Message par Rutilius »


Bonjour Violette,
Bonjour à tous,

Jean BERNARD, dit Jean-Marc BERNARD

Né le 4 décembre 1881 à Valence (Drôme.), tué le 9 juillet 1915 à Souchez (Pas-de-Calais), Soldat de 2e classe au 97e Régiment d’infanterie, Matricule n° M 8230, Classe 1901, n° 3235 au recrutement de A… (Acte transcrit à Saint-Rambert d’Albon, Drôme., le 1er sept. 1915).

- Bulletin des écrivains, n° 11, Sept. 1915, p. 1 :

« JEAN-MARC BERNARD a été tué à Carency. Il a été coupé en deux par un obus, le 4 juillet. Légèrement blessé en mai, il était reparti au front vec une joie sincère. »

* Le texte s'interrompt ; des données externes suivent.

One subsystem of Lactobacillus reuteri strain 121 (Tjmoutinho/Lactobacillus), a genome-scale metabolic model of Limosilactobacillus reuteri: 18 reactions and 13 genes.
The model file names no subsystems; reactions are grouped by the subsystem or pathway that their identifiers have in BiGG, VMH, KEGG or MetaCyc.

reaction | equation | compartment | EC | gene rule | PMID
ATP:L-glutamate 5-phosphotransferase | ATP + L-Glutamate <-> ADP + L-Glutamyl 5-phosphate | cytosol | 2.7.2.11 | 1598_._276_._peg_._1248 | -
L-glutamate-5-semialdehyde:NADP+ 5-oxidoreductase (phosphorylating) | NADPH + H+ + L-Glutamyl 5-phosphate -> NADP + Phosphate + L-Glutamate5-semialdehyde | cytosol | 1.2.1.41 | 1598_._276_._peg_._1249 | -
L-glutamate 5-semialdehyde dehydratase (spontaneous) | L-Glutamate5-semialdehyde -> H2O + H+ + 1-Pyrroline-5-carboxylate | cytosol | - | - | -
L-Proline:NADP+ 5-oxidoreductase | NADP + L-Proline <-> NADPH + 2 H+ + 1-Pyrroline-5-carboxylate | cytosol | 1.5.1.2 | 1598_._276_._peg_._1250 or 1598_._276_._peg_._1594 | -
L-Proline:NAD+ 5-oxidoreductase | NAD + L-Proline <-> NADH + 2 H+ + 1-Pyrroline-5-carboxylate | cytosol | 1.5.1.2 | 1598_._276_._peg_._1250 or 1598_._276_._peg_._1594 | -
L-Ornithine:2-oxo-acid aminotransferase | L-Glutamate + L-Glutamate5-semialdehyde -> 2-Oxoglutarate + Ornithine | cytosol | 2.6.1.13 | - | -
L-ornithine carboxy-lyase (putrescine-forming) | Ornithine + H+ -> CO2 + Putrescine | cytosol | 4.1.1.17 | 1598_._276_._peg_._936 | -
N2-Acetyl-L-ornithine amidohydrolase | H2O + N-Acetylornithine <-> Acetate + Ornithine | cytosol | 3.5.1.14, 3.5.1.16 | 1598_._276_._peg_._302 | -
Carbamoyl-phosphate:L-ornithine carbamoyltransferase | Ornithine + Carbamoylphosphate -> Phosphate + H+ + Citrulline | cytosol | 2.1.3.3 | 1598_._276_._peg_._1147 | -
Creatinine iminohydrolase | H2O + H+ + Creatinine <-> NH3 + N-Methylhydantoin | cytosol | 3.5.4.1, 3.5.4.21 | 1598_._276_._peg_._703 | -
1-Pyrroline-4-hydroxy-2-carboxylate aminohydrolase (decyclizing) | NH3 + 2,5-Dioxopentanoate -> H2O + H+ + 1-Pyrroline-4-hydroxy-2-carboxylate | cytosol | 3.5.4.22 | 1598_._276_._peg_._705 | -
gamma-glutamyl-gamma aminobutyric acid dehydrogenase | H2O + NADP + gamma-glutamyl-gamma-butyraldehyde -> NADPH + 2 H+ + gamma-Glutamyl-GABA | cytosol | 1.2.1.- | 1598_._276_._peg_._930 | -
L-Arginine iminohydrolase | H2O + L-Arginine -> NH3 + Citrulline | cytosol | 3.5.3.6 | 1598_._276_._peg_._1117 or 1598_._276_._peg_._1117 | -
4-Guanidinobutanamide amidohydrolase | H2O + 4-Guanidinobutanamide -> NH3 + 4-Guanidinobutanoate | cytosol | 3.5.1.4 | 1598_._276_._peg_._1247 | -
4-Guanidinobutanoate amidinohydrolase | H2O + 4-Guanidinobutanoate <-> Urea + GABA | cytosol | 3.5.3.7 | 1598_._276_._peg_._1345 | -
4-aminobutanal:NAD+ 1-oxidoreductase | H2O + NAD + 4-Aminobutanal -> NADH + 2 H+ + GABA | cytosol | 1.2.1.-, 1.2.1.19, 1.2.1.3 | 1598_._276_._peg_._930 | -
rxn05126 | H2O + NAD + gamma-glutamyl-gamma-butyraldehyde -> NADH + 2 H+ + gamma-Glutamyl-GABA | cytosol | 1.2.1.- | 1598_._276_._peg_._930 | -
N2-succinyl-L-arginine iminohydrolase (decarboxylating) | 2 H2O + 2 H+ + N2-Succinyl-L-arginine -> CO2 + 2 NH3 + N2-Succinyl-L-ornithine | cytosol | 2.6.1.69, 3.5.3.23 | 1598_._276_._peg_._1117 | -

Subsystem: Arginine and proline metabolism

- Ibid., p. 1, en rubrique « L’hommage aux morts » :

« JEAN-MARC BERNARD

C’était Ariel. Il circule à travers l’œuvre de Shakespeare un être exquis : la générosité du cœur dans la raison ailée ; il s’appelle Bénédict, Horatio, Du Maine (1), York… ou l’étincelant Mercurtio, ou, femme virile, Béatrice, Viola, Portia, puis, sous sa vrai forme, celle d’esprit aérien, Obéron ou Ariel. Tel fut Jean-Marc Bernard. Il sentait, lui qui préparait un Remords de Caliban devant montrer nos bas élans réduits par la sagesse. – Nul ne l’approchâ qui pût résister à son charme. – Par ses Satires, ses Epigrammes (genre perdu par la grossièreté " calibanesque " des temps et par lui retrouvé), par l’essaim des Guêpes : époque dans ce renouveau des Lettres qui a précédé la Grande Guerre, par ses articles critiques, il rendit la noblesse aux polémiques : mettant " la violence au service de la raison " ; ses victimes mêmes se retiraient ravies. – Pour ses poèmes, Sub tegmine fagi, les Odellettes, etc., où il n’envisageait que " jeux ", ou études en vue de vastes œuvres entreprises ils lui assurèrent aussitôt sa place : au premier rang. Et, écrivain et citoyen complet, il trouvait loisir pour faire servir au bien de la cause politique ou littéraire ses dons et son savoir d’humaniste. – Aussi, quand se leva la Guerre libératrice, malgré que son âme brûlante consumât un corps frêle, n’eut-il de cesse qu’il y fût admis, au rang d’honneur, comme dans les Lettres. Faisant l’exercice dans les Alpes couvertes de neige et toussant affreusement, sa terreur était de ne pouvoir aller se battre. Il y alla, et dès son arrivée, un éclat d’obus le frappa, à Arras. " Les Dauphinois ont la tête solide " : après une convalescence écourtée, et, à la victoire de Carency, une balle l’étendit, cette fois pour toujours.

FAGUS. *

(1) Rencontre :
Du Maine est le nom de guerre de Raoul Monier, un camarade de Lettres et de combat. »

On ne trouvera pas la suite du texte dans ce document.